What is needed: Count up the lines of the data below that contain the string "enzyme", then give only the total.

Records for this exercise:
Set: PMC7356262 F7
Species: Homo sapiens
Database: Enrichr library PFOCR Pathways 2023
Study: PMC7356262
Set type: genes read from a pathway figure of a published paper
Resource: https://pfocr.wikipathways.org/

Genes (21):
- TAB1 (TGF-beta activated kinase 1 (MAP3K7) binding protein 1)
- PLCG2 (phospholipase C gamma 2)
- TAB2 (TGF-beta activated kinase 1 (MAP3K7) binding protein 2)
- RELB (RELB proto-oncogene, NF-kB subunit)
- UBE2V1 (ubiquitin conjugating enzyme E2 V1)
- EGF (epidermal growth factor)
- UBE2N (ubiquitin conjugating enzyme E2 N)
- NGF (nerve growth factor)
- FADD (Fas associated via death domain)
- NLK (nemo like kinase)
- MYD88 (MYD88 innate immune signal transduction adaptor)
- NFKB2 (nuclear factor kappa B subunit 2)
- TRAF6 (TNF receptor associated factor 6)
- TIRAP (TIR domain containing adaptor protein)
- CD40 (CD40 molecule)
- LTA (lymphotoxin alpha)
- LCK (LCK proto-oncogene, Src family tyrosine kinase)
- TRADD (TNFRSF1A associated via death domain)
- TAB3 (TGF-beta activated kinase 1 (MAP3K7) binding protein 3)
- PELI1 (pellino E3 ubiquitin protein ligase 1)
- TGFA (transforming growth factor alpha)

Response to the task: 2